多くの人は、時間を「容れ物」だと、思っている。

朝、空っぽの容れ物に、やることを次々と、詰め込んでいく。
詰め込めば、詰め込むほど、充実した一日だと、錯覚する。

だが、本当の真実は、これだ。
時間とは、容れ物ではない。一枚の、白い石板である。

そして、人生を動かす人間がやっているのは、詰め込みではない。
彫刻だ。

ミケランジェロは、こう言ったとされる。
「私は、石の中にすでに存在する天使を、解放しているだけだ」と。

彫刻家は、石に、何かを足しているのではない。
余分なものを、削り取っている。

一日も、これと、まったく同じだ。

朝、目の前にあるのは、二十四時間という、一枚の石板。
そこから「やらなくていいこと」を冷徹に削り取った時、ようやく、本当に大切な仕事の輪郭が、姿を現す。

ここで、定義を、ひっくり返したい。

充実した一日とは、たくさんのことをやった日ではない。
本当に大切な一つを、邪魔されずに、削り出せた日のことだ。

やることを足す人間は、永遠に、自分の人生に、たどり着けない。
やらないことを削る人間だけが、毎日、自分の輪郭を、彫り進めていく。

毎朝、私が一日から「三つの雑音」を冷徹に破り捨てる方法

ここから、私、佐藤健一が机の前で実際にやっていることを、また一段、深く開示する。

朝、最初に書くのは、やることではない

私が毎朝、帳面を開いた時、最初に書くのは「やることの一覧」ではない。
「不行動の一覧」である。

そして、その上に、こう書く。

「今日、自分を消耗させる三つを、ここで殺す」

物騒に聞こえるか。
だが、これくらいの覚悟がなければ、雑音は、絶対に消えない。

雑音は、優しい顔で、毎日あなたの時間を、一口ずつ、確実に齧っていく。
だから、こちらが先に、息の根を止める。

削り出すべき「三つの雑音」の正体

私が毎朝、破り捨てる雑音は、決まって、この三種類だ。

ひとつ目 ── 反応の雑音
「鳴ったから、返信する」「来たから、開く」。
この、無自覚な反応が、一日で最も多くの時間を、奪っていく。
だから今日、「午前中、通知は、一切開かない」と、帳面に書く。

ふたつ目 ── 善意の雑音
頼まれたから、引き受ける。

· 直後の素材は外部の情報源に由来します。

- Globoside <=> alpha-D-Galactosyl-(1->4)-beta-D-galactosyl-(1->4)-beta-D-glucosyl-(1<->1)-ceramide. alpha-D-Galactosyl-(1->4)-beta-D-galactosyl-(1->4)-beta-D-glucosyl-(1<->1)-ceramide + N-Acetyl-D-galactosamine <=> Globoside + H2O (R04184, EC 3.2.1.52). Catalysed by hexosaminidase: 128300582, Hexo1, Hexo2.
- (2S,3S)-3-Hydroxy-2-methylbutanoyl-CoA <=> 2-Methylacetoacetyl-CoA. (2S,3S)-3-Hydroxy-2-methylbutanoyl-CoA + NAD+ <=> 2-Methylacetoacetyl-CoA + NADH + H+ (R04203, EC 1.1.1.178, 1.1.1.35). Catalysed by 3-hydroxyacyl-CoA dehydrogenase: 128310533, 128310534; 3-hydroxyacyl-CoA dehydrogenase / 3-hydroxy-2-methylbutyryl-CoA dehydrogenase: scu (128299231).
- (2S,3S)-3-Hydroxy-2-methylbutanoyl-CoA <=> 2-Methylbut-2-enoyl-CoA. (2S,3S)-3-Hydroxy-2-methylbutanoyl-CoA <=> 2-Methylbut-2-enoyl-CoA + H2O (R04204, EC 4.2.1.17). Catalysed by enoyl-CoA hydratase: Echs1; enoyl-CoA hydratase / long-chain 3-hydroxyacyl-CoA dehydrogenase: Mtpalpha.
- 2-Methylbut-2-enoyl-CoA <=> (S)-2-Methylbutanoyl-CoA. (S)-2-Methylbutanoyl-CoA + Acceptor <=> 2-Methylbut-2-enoyl-CoA + Reduced acceptor (R03172, EC 1.3.8.1, 1.3.8.5, 1.3.8.7). Catalysed by butyryl-CoA dehydrogenase: Arc42, 128305450; acyl-CoA dehydrogenase: Mcad; short-chain 2-methylacyl-CoA dehydrogenase: 128303836.
- 2-Aminoethylphosphonate <=> CMP-2-aminoethylphosphonate. CTP + 2-Aminoethylphosphonate <=> Diphosphate + CMP-2-aminoethylphosphonate (R04247, EC 2.7.7.14). Catalysed by ethanolamine-phosphate cytidylyltransferase: Pect.
- CMP-2-aminoethylphosphonate <=> Diacylglyceryl-2-aminoethylphosphonate. CMP-2-aminoethylphosphonate + 1,2-Diacyl-sn-glycerol <=> CMP + Diacylglyceryl-2-aminoethylphosphonate (R04920, EC 2.7.8.1). Catalysed by ethanolaminephosphotransferase: 128301109, 128302180; choline/ethanolamine phosphotransferase: bbc.
- O-1-Alk-1-enyl-2-acyl-sn-glycero-3-phosphoethanolamine <=> 1-Alkyl-2-acylglycerophosphoethanolamine. 1-Alkyl-2-acylglycerophosphoethanolamine + 2 Ferrocytochrome b5 + Oxygen + 2 H+ <=> O-1-Alk-1-enyl-2-acyl-sn-glycero-3-phosphoethanolamine + 2 Ferricytochrome b5 + 2 H2O (R04571, EC 1.14.19.77). Catalysed by plasmanylethanolamine desaturase: Kua (128303199).
- O-1-Alk-1-enyl-2-acyl-sn-glycero-3-phosphoethanolamine <=> 1-Alkenyl-2-acylglycerol. O-1-Alk-1-enyl-2-acyl-sn-glycero-3-phosphoethanolamine + CMP <=> 1-Alkenyl-2-acylglycerol + CDP-ethanolamine (R07384, EC 2.7.8.1). Catalysed by ethanolaminephosphotransferase: 128301109, 128302180; choline/ethanolamine phosphotransferase: bbc.
- O-1-Alk-1-enyl-2-acyl-sn-glycero-3-phosphoethanolamine <=> 2-Acyl-1-(1-alkenyl)-sn-glycero-3-phosphate. O-1-Alk-1-enyl-2-acyl-sn-glycero-3-phosphoethanolamine + H2O <=> 2-Acyl-1-(1-alkenyl)-sn-glycero-3-phosphate + Ethanolamine (R07385, EC 3.1.4.4). Catalysed by phospholipase D1/2: Pld; phospholipase D3/4: 128306954.
- Phosphatidylinositol-3,4,5-trisphosphate <=> 1-Phosphatidyl-D-myo-inositol 4,5-bisphosphate. ATP + 1-Phosphatidyl-D-myo-inositol 4,5-bisphosphate <=> ADP + Phosphatidylinositol-3,4,5-trisphosphate (R04545, EC 2.7.1.153). Catalysed by phosphatidylinositol-4,5-bisphosphate 3-kinase catalytic subunit alpha/beta/delta: Pi3K92E (128306871).
- D-Galactosyl-N-acetyl-D-galactosaminyl-(N-acetylneuraminyl)-D-galactosyl-D-glucosylceramide <=> N-Acetyl-D-galactosaminyl-(N-acetylneuraminyl)-D-galactosyl-D-glucosylceramide. D-Galactosyl-N-acetyl-D-galactosaminyl-(N-acetylneuraminyl)-D-galactosyl-D-glucosylceramide + H2O <=> N-Acetyl-D-galactosaminyl-(N-acetylneuraminyl)-D-galactosyl-D-glucosylceramide + D-Galactose (R04633, EC 3.2.1.23). Catalysed by beta-galactosidase: 128309956, 128310387.
- N-Acetyl-D-galactosaminyl-(N-acetylneuraminyl)-D-galactosyl-D-glucosylceramide <=> GM3. N-Acetyl-D-galactosaminyl-(N-acetylneuraminyl)-D-galactosyl-D-glucosylceramide + H2O <=> GM3 + N-Acetyl-D-galactosamine (R04586, EC 3.2.1.52). Catalysed by hexosaminidase: 128300582, Hexo1, Hexo2.
- 5-Hydroxyindoleacetaldehyde <=> 5-Hydroxyindoleacetate. 5-Hydroxyindoleacetaldehyde + NAD+ + H2O <=> 5-Hydroxyindoleacetate + H+ + NADH (R04903, EC 1.2.1.3). Catalysed by aldehyde dehydrogenase (NAD+): Aldh, 128305782, 128306240; aldehyde dehydrogenase family 7 member A1: Aldh7A1.
- 5-Hydroxykynurenamine <=> 5-Hydroxykynurenine. 5-Hydroxykynurenamine + CO2 <=> 5-Hydroxykynurenine (R04909, EC 4.1.1.28). Catalysed by aromatic-L-amino-acid/L-tryptophan decarboxylase: 128305726.
- Se-Methyl-L-selenocysteine <=> Methaneselenol. Se-Methyl-L-selenocysteine + H2O <=> Pyruvate + Ammonia + Methaneselenol (R09366, EC 4.4.1.1, 4.4.1.13). Catalysed by kynurenine---oxoglutarate transaminase / cysteine-S-conjugate beta-lyase / glutamine---phenylpyruvate transaminase: Kyat; cystathionine gamma-lyase: Cth.
- L-Selenocystathionine <=> Selenohomocysteine. L-Selenocystathionine + H2O <=> Selenohomocysteine + Ammonia + Pyruvate (R04941, EC 4.4.1.13). Catalysed by kynurenine---oxoglutarate transaminase / cysteine-S-conjugate beta-lyase / glutamine---phenylpyruvate transaminase: Kyat.
- L-Selenomethionine <=> Methaneselenol. L-Selenomethionine + H2O <=> Methaneselenol + Ammonia + 2-Oxobutanoate (R04770, EC 4.4.1.1). Catalysed by cystathionine gamma-lyase: Cth.
- L-Selenomethionine <=> Selenomethionyl-tRNA(Met). ATP + L-Selenomethionine + tRNA(Met) <=> AMP + Diphosphate + Selenomethionyl-tRNA(Met) (R04773, EC 6.1.1.10). Catalysed by methionyl-tRNA synthetase: MetRS-m (128297679), MetRS (128301523).
- D-Urobilinogen <=> Bilirubin beta-diglucuronide. Bilirubin beta-diglucuronide + 2 H2O + 3 Reduced acceptor <=> D-Urobilinogen + 2 D-Glucuronate + 3 Acceptor (R04979, EC 3.2.1.31). Catalysed by beta-glucuronidase: 128303476.
- GA1 <=> GA2. GA1 + H2O <=> GA2 + D-Galactose (R05112, EC 3.2.1.23). Catalysed by beta-galactosidase: 128309956, 128310387.
- GA2 <=> Lactosylceramide. GA2 + H2O <=> Lactosylceramide + N-Acetyl-D-galactosamine (R03492, EC 3.2.1.52). Catalysed by hexosaminidase: 128300582, Hexo1, Hexo2.
- trans-3-Chloroacrylic acid <=> trans-3-Chloroallyl aldehyde. trans-3-Chloroallyl aldehyde + H2O <=> trans-3-Chloroacrylic acid + 2 H+ (R05237, EC 1.2.1.3). Catalysed by aldehyde dehydrogenase (NAD+): Aldh, 128305782, 128306240.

誘われたから、参加する。
これは一見、優しさに見える。
だが、自分の人生の優先順位を、他人に明け渡している状態だ。
今日、断る一件を、先に決めておく。

みっつ目 ── 念のための雑音
「念のため、もう一度確認する」「念のため、あの資料も読んでおく」。
この「念のため」が、最も静かに、最も大量に、時間を蒸発させる。
今日、確認しない一つを、自分に、許す。

帳面の、具体的な書き方

実際に、私の今朝の帳面には、こう書かれていた。

【今日、殺す三つ】
✕ 午前中、携帯の通知は、一切開かない
✕ 夕方の打ち合わせの誘いは、丁重に断る
✕ 提出済みの原稿は、もう読み返さない

たった、三行。
これを書き終えた時、初めて、白紙が、目の前に現れる。

そして、その白紙の真ん中に。
昨夜、帳面に書いておいた、たった一つの「→(今日、自分が動く一行)」を、置く。

【今日の白紙】
→ 午前九時から十一時、原稿の核心部分だけを書き上げる

これで、一日の設計が、完成する。

大切なのは、やる順番ではない。やらない順番だ

やることの優先順位を考える前に、やらないことの優先順位を、先に決める。

これが、時間を、自分の手に奪い返すための、唯一の作法である。

白紙を手にした瞬間、「→」は、爆走しはじめる

前回、あなたは「→(動く一行)」を、書く力を手に入れた。
だが、その矢印は、雑音だらけの一日の中では、絶対に走り出さない。

なぜなら、矢印には、走るための「滑走路」が必要だからだ。

そして、その滑走路を作る、ただひとつの方法が。
不行動の一覧で、雑音を削り出すこと、なのである。

ここで、最後の認識を、ひっくり返す。

忙しさとは、状況ではない。選択だ。

やることを足し続ける限り、人はずっと、忙しいままだ。
やらないことを削り始めた瞬間、人は、初めて、自分の人生の時間を、取り戻す。

──最後に、ひとつだけ、約束してほしい。

明日の朝、帳面を開いたら。
やることを書く前に、まず、こう書いてほしい。

「今日、自分を消耗させる三つを、ここで殺す」

たった三つを、破り捨てた。
その白紙の上でしか、あなたの「→」は、爆走しはじめない。

足し算の時代は、もう、終わりだ。